In networks containing iSCSI initiators and targets, iSCSI Optimization 
helps to monitor iSCSI sessions or give iSCSI traffic preferential QoS 
treatment. Dynamically-generated classifier rules generated by snooping 
iSCSI traffic are used to direct iSCSI data traffic to queues that can be given 
the desired preference characteristics over other data traveling through the 
switch. This may help to avoid session interruptions during times of 
congestion that would otherwise cause iSCSI packets to be dropped. 
However, in systems where a large proportion of traffic is iSCSI, it may also 
interfere with other network control-plane traffic, such as ARP or LACP.
The preferential treatment of iSCSI traffic needs to be balanced against the 
needs of other critical data in the network.
How Does the Switch Detect iSCSI Traffic Flows?
The switch snoops iSCSI session establishment (target login) and 
termination (target logout) packets by installing classifier rules that trap 
iSCSI protocol packets to the CPU for examination.

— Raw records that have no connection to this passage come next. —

- Tryptophan(s) [ext] + Asparagine(c) [cyto] <-> Tryptophan(c) [cyto] + Asparagine(s) [ext]. Amino Acid-Polyamine-Organocation (APC) TCDB:2.A.3.8.1, no gene assigned.
- Tryptophan(s) [ext] + Valine(c) [cyto] <-> Tryptophan(c) [cyto] + Valine(s) [ext]. Amino Acid-Polyamine-Organocation (APC) TCDB:2.A.3.8.1, no gene assigned.
- Tryptophan(s) [ext] + Threonine(c) [cyto] <-> Tryptophan(c) [cyto] + Threonine(s) [ext]. Amino Acid-Polyamine-Organocation (APC) TCDB:2.A.3.8.1, no gene assigned.
- Tryptophan(s) [ext] + Homoserine(c) [cyto] <-> Tryptophan(c) [cyto] + Homoserine(s) [ext]. Amino Acid-Polyamine-Organocation (APC) TCDB:2.A.3.8.1, no gene assigned.
- Tryptophan(s) [ext] + Isoleucine(c) [cyto] <-> Tryptophan(c) [cyto] + Isoleucine(s) [ext]. Amino Acid-Polyamine-Organocation (APC) TCDB:2.A.3.8.1, no gene assigned.
- Phenylalanine(s) [ext] + Tryptophan(c) [cyto] + Na+(s) [ext] -> Phenylalanine(c) [cyto] + Tryptophan(s) [ext] + Na+(c) [cyto]. Y+LAT2 Utilized transport, no gene assigned.
- Tryptophan(s) [ext] + Phenylalanine(c) [cyto] + Na+(s) [ext] -> Tryptophan(c) [cyto] + Phenylalanine(s) [ext] + Na+(c) [cyto]. Y+LAT2 Utilized transport, no gene assigned.
- Tyrosine(s) [ext] + Tryptophan(c) [cyto] + Na+(s) [ext] -> Tyrosine(c) [cyto] + Tryptophan(s) [ext] + Na+(c) [cyto]. Y+LAT2 Utilized transport, no gene assigned.
- Tryptophan(s) [ext] + Tyrosine(c) [cyto] + Na+(s) [ext] -> Tryptophan(c) [cyto] + Tyrosine(s) [ext] + Na+(c) [cyto]. Y+LAT2 Utilized transport, no gene assigned.
- Cysteine(s) [ext] + Tryptophan(c) [cyto] + Na+(s) [ext] -> Cysteine(c) [cyto] + Tryptophan(s) [ext] + Na+(c) [cyto]. Y+LAT2 Utilized transport, no gene assigned.
- Tryptophan(s) [ext] + Cysteine(c) [cyto] + Na+(s) [ext] -> Tryptophan(c) [cyto] + Cysteine(s) [ext] + Na+(c) [cyto]. Y+LAT2 Utilized transport, no gene assigned.
- Leucine(s) [ext] + Tryptophan(c) [cyto] + Na+(s) [ext] -> Leucine(c) [cyto] + Tryptophan(s) [ext] + Na+(c) [cyto]. Y+LAT2 Utilized transport, no gene assigned.
- Tryptophan(s) [ext] + Leucine(c) [cyto] + Na+(s) [ext] -> Tryptophan(c) [cyto] + Leucine(s) [ext] + Na+(c) [cyto]. Y+LAT2 Utilized transport, no gene assigned.
- Proline(s) [ext] + Tryptophan(c) [cyto] + Na+(s) [ext] -> Proline(c) [cyto] + Tryptophan(s) [ext] + Na+(c) [cyto]. Y+LAT2 Utilized transport, no gene assigned.
- Tryptophan(s) [ext] + Proline(c) [cyto] + Na+(s) [ext] -> Tryptophan(c) [cyto] + Proline(s) [ext] + Na+(c) [cyto]. Y+LAT2 Utilized transport, no gene assigned.
- Asparagine(s) [ext] + Tryptophan(c) [cyto] + Na+(s) [ext] -> Asparagine(c) [cyto] + Tryptophan(s) [ext] + Na+(c) [cyto]. Y+LAT2 Utilized transport, no gene assigned.
- Tryptophan(s) [ext] + Asparagine(c) [cyto] + Na+(s) [ext] -> Tryptophan(c) [cyto] + Asparagine(s) [ext] + Na+(c) [cyto]. Y+LAT2 Utilized transport, no gene assigned.
- Valine(s) [ext] + Tryptophan(c) [cyto] + Na+(s) [ext] -> Valine(c) [cyto] + Tryptophan(s) [ext] + Na+(c) [cyto]. Y+LAT2 Utilized transport, no gene assigned.
- Tryptophan(s) [ext] + Valine(c) [cyto] + Na+(s) [ext] -> Tryptophan(c) [cyto] + Valine(s) [ext] + Na+(c) [cyto]. Y+LAT2 Utilized transport, no gene assigned.
- Threonine(s) [ext] + Tryptophan(c) [cyto] + Na+(s) [ext] -> Threonine(c) [cyto] + Tryptophan(s) [ext] + Na+(c) [cyto]. Y+LAT2 Utilized transport, no gene assigned.
- Tryptophan(s) [ext] + Threonine(c) [cyto] + Na+(s) [ext] -> Tryptophan(c) [cyto] + Threonine(s) [ext] + Na+(c) [cyto]. Y+LAT2 Utilized transport, no gene assigned.
- Homoserine(s) [ext] + Tryptophan(c) [cyto] + Na+(s) [ext] -> Homoserine(c) [cyto] + Tryptophan(s) [ext] + Na+(c) [cyto]. Y+LAT2 Utilized transport, no gene assigned.
- Tryptophan(s) [ext] + Homoserine(c) [cyto] + Na+(s) [ext] -> Tryptophan(c) [cyto] + Homoserine(s) [ext] + Na+(c) [cyto]. Y+LAT2 Utilized transport, no gene assigned.
- Isoleucine(s) [ext] + Tryptophan(c) [cyto] + Na+(s) [ext] -> Isoleucine(c) [cyto] + Tryptophan(s) [ext] + Na+(c) [cyto]. Y+LAT2 Utilized transport, no gene assigned.
- Tryptophan(s) [ext] + Isoleucine(c) [cyto] + Na+(s) [ext] -> Tryptophan(c) [cyto] + Isoleucine(s) [ext] + Na+(c) [cyto]. Y+LAT2 Utilized transport, no gene assigned.
- Ornithine(s) [ext] + Tryptophan(c) [cyto] -> Ornithine(c) [cyto] + Tryptophan(s) [ext]. Amino Acid-Polyamine-Organocation (APC) TCDB:2.A.3.8.15, no gene assigned.
- Tryptophan(s) [ext] + Na+(s) [ext] + Ornithine(c) [cyto] -> Tryptophan(c) [cyto] + Na+(c) [cyto] + Ornithine(s) [ext]. Y+LAT2 Utilized transport, no gene assigned.
- Ornithine(s) [ext] + Phenylalanine(c) [cyto] -> Ornithine(c) [cyto] + Phenylalanine(s) [ext]. Amino Acid-Polyamine-Organocation (APC) TCDB:2.A.3.8.15, no gene assigned.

Devices that initiate 
iSCSI sessions generally use well-known TCP ports 3260 or 860 to contact 
targets. When iSCSI optimization is enabled, by default the switch identifies 
IP packets to or from these ports as iSCSI session traffic. In addition, the 
switch separately tracks connections associated with a login session (ISID) 
(dynamically allocated source/destination TCP port numbers). You can 
configure the switch to monitor traffic for additional port numbers or port 
number-target IP address combinations, and you can remove the well-known 
port numbers from monitoring. You can also associate a target name with a 
configured target TCP port entry.
How Is Quality of Service Applied to iSCSI Traffic Flows?
The iSCSI CoS mode is configurable and controls whether CoS queue 
assignment and/or packet marking is performed on iSCSI traffic. When the 
iSCSI CoS mode is enabled, the CoS policy is applied to packets in detected 
iSCSI sessions. In addition, if DCBX is enabled (on N4000 switches only), the 
iSCSI application priority TLV is generated by the switch. When the iSCSI 
CoS mode is disabled, iSCSI sessions and connections are detected and 
shown in the status tables, but no CoS policy is applied to packets.